Как внутренне ни сопротивлялся Орас, благородные мысли Эжени произвели на него впечатление. Когда она вышла из комнаты, он сказал мне в порыве великодушия:
— Твоя Эжени исключительное существо! Мне кажется, если у нее ума и меньше, то мыслей, пожалуй, даже больше, чем у моей виконтессы.
— Так она окончательно твоя, дорогой Орас? — спросил я, взяв его за руку. — Что ж! Признаюсь, я этим очень огорчен.
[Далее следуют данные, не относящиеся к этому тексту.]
57. phospho-N-acetylmuramoyl-pentapeptide-transferase (meso-2,6-diaminopimelate), EC 2.7.8.13
   Undecaprenyl phosphate + UDP-N-acetylmuramoyl-L-alanyl-D-glutamyl-meso-2,6-diaminopimeloyl-D-alanyl-D-alanine → Undecaprenyl-diphospho-N-acetylmuramoyl-L-alanyl-D-glutamyl-meso-2,6-diaminopimeloyl-D-alanyl-D-alanine + UMP  (cytosol)
   Genes: g.1374.peg.1949 [g152] or g.1374.peg.2002 [g153]

58. undecaprenyl-diphosphatase, EC 3.6.1.27
   Water + Undecaprenyl diphosphate → proton + hydrogenphosphate + Undecaprenyl phosphate  (cytosol)
   Genes: g.1374.peg.834 [g230]

59. UDPgalactopyranose mutase, EC 5.4.99.9
   UDP-D-galactose(2-) → UDP-D-galacto-1,4-furanose  (cytosol)
   Genes: g.1374.peg.1012 [g571] or g.1374.peg.919 [g572]

Genes: g.1374.peg.2157, g.1374.peg.2166, g.1374.peg.2088, g.1374.peg.2542, g.1374.peg.2708, g.1374.peg.2203, Unknown, g.1374.peg.2726, 411485.10.peg.350, g.1374.peg.1420, 411485.10.peg.2344, 411485.10.peg.172, g.1374.peg.1949, g.1374.peg.2002, 411485.10.peg.2267, 411485.10.peg.2492, 411485.10.peg.882, g.1374.peg.364, g.1374.peg.1606, g.1374.peg.1683, g.1374.peg.2424, g.1374.peg.1744, g.1374.peg.1452, g.1374.peg.2232, g.1374.peg.1388, g.1374.peg.2664, g.1374.peg.1553, g.1374.peg.834, g.1374.peg.1012, g.1374.peg.919, g.1374.peg.2643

— Да почему же? — воскликнул он с надменным смехом. — Право же, вы с Эжени уморительны с вечными вашими соболезнованиями. Можно подумать — я несчастнейший из смертных оттого, что обладаю самой прелестной, самой обольстительной женщиной на свете. Не знаю, похожа ли она на идеальную героиню романа, как вам бы того хотелось, но я более скромен, и для меня это — прекрасное приобретение, упоительная любовница!
— Любишь ли ты ее, по крайней мере? — спросил я.
— Черт его знает, я и сам не разберусь, — беззаботно ответил он. — Ты слишком многого от меня требуешь. Я любил уже — и, думаю, первый и последний раз в жизни. Отныне я ищу в женщине лишь рассеяния от скуки и возбуждения для моего усталого сердца. Для меня любовь превратилась в войну, а у солдата, как известно, очень мало человеколюбия, ни капли добродетели, уйма честолюбия и изрядная доля тщеславия. Признаюсь, эта победа льстит моему самолюбию, — ведь она мне стоила немало времени и труда. Что здесь дурного? Уж не собираешься ли ты наставлять меня на путь истины? Ведь мне всего двадцать лет. Если чувства мои умерли, то страсти во мне еще бушуют!
— Все это мне кажется лживым и напыщенным, — сказал я. — Говорю с тобой от чистого сердца, Орас, не щадя твоего тщеславия, за которым ты пытаешься укрыться, — это слишком мелкое чувство для тебя. Великое чувство, великая любовь не умерла еще в твоей груди; я даже думаю, она еще не просыпалась и ты никого еще не любил. Не сомневаюсь, что благородные страсти, долго заглушавшиеся неопытностью и самолюбием, зреют в тебе, и они станут твоей мукой, если не приведут тебя к счастью. Дорогой мой Орас! Ты не Дон-Шуан, изображенный Гофманом, и тем более не Дон-Жуан Байрона.[150] Поэтические вымыслы слишком занимают твой ум, ты насилуешь себя, чтобы уподобиться им в жизни. Но ты моложе, ты сильнее, чем эти призраки. Тебя не сломила гибель твоей первой любви; это был лишь неудачный опыт. Берегись же, как бы второй опыт, вопреки тому легкомыслию, с каким ты к нему относишься, не стал бы серьезной и роковой любовью в твоей жизни.
— Что ж, если так, — согласился Орас, тщеславию которого льстили мои предположения, — будь что будет! Леони создана для того, чтобы внушить истинную страсть; она сама испытывает ее, в этом я нимало не сомневаюсь. Да, Теофиль, я любим и любим пылко; эта женщина готова ради меня на величайшие жертвы, на величайшие безумства. Быть может, ее любовь разбудит во мне ответное чувство, и мы познаем в объятиях друг друга истинную страсть. Большего я и не прошу у судьбы, лишь бы выйти из ужасного оцепенения, в которое я был так долго погружен.
— Орас, — вскричал я, — она тебя не любит! Она никогда никого не любила и никогда никого не полюбит. Она не любит даже своих собственных детей.
— Все это вздор, пустые поучения! — ответил он в сердцах. — Я счастлив, что она никого не любит и отдает мне девственное сердце. На это я не смел и надеяться; твои слова приводят меня в восторг, а не расхолаживают. Черт возьми! Будь она хорошей супругой и матерью, она не могла бы стать страстной любовницей. Ты считаешь меня ребенком. Неужели ты думаешь, что я могу ошибаться в ней; разве не ощутил я сегодня ее восторга? Ах, как не похоже ее опьянение на целомудренную покорность Марты! Та была монахиня, святая, — я преклоняюсь перед ее памятью, священной для меня навеки! Но Леони! Это настоящая женщина, это тигрица, демон!
— Это комедиантка, — печально сказал я. — Горе тебе, когда ты увидишь ее не на сцене, а за кулисами!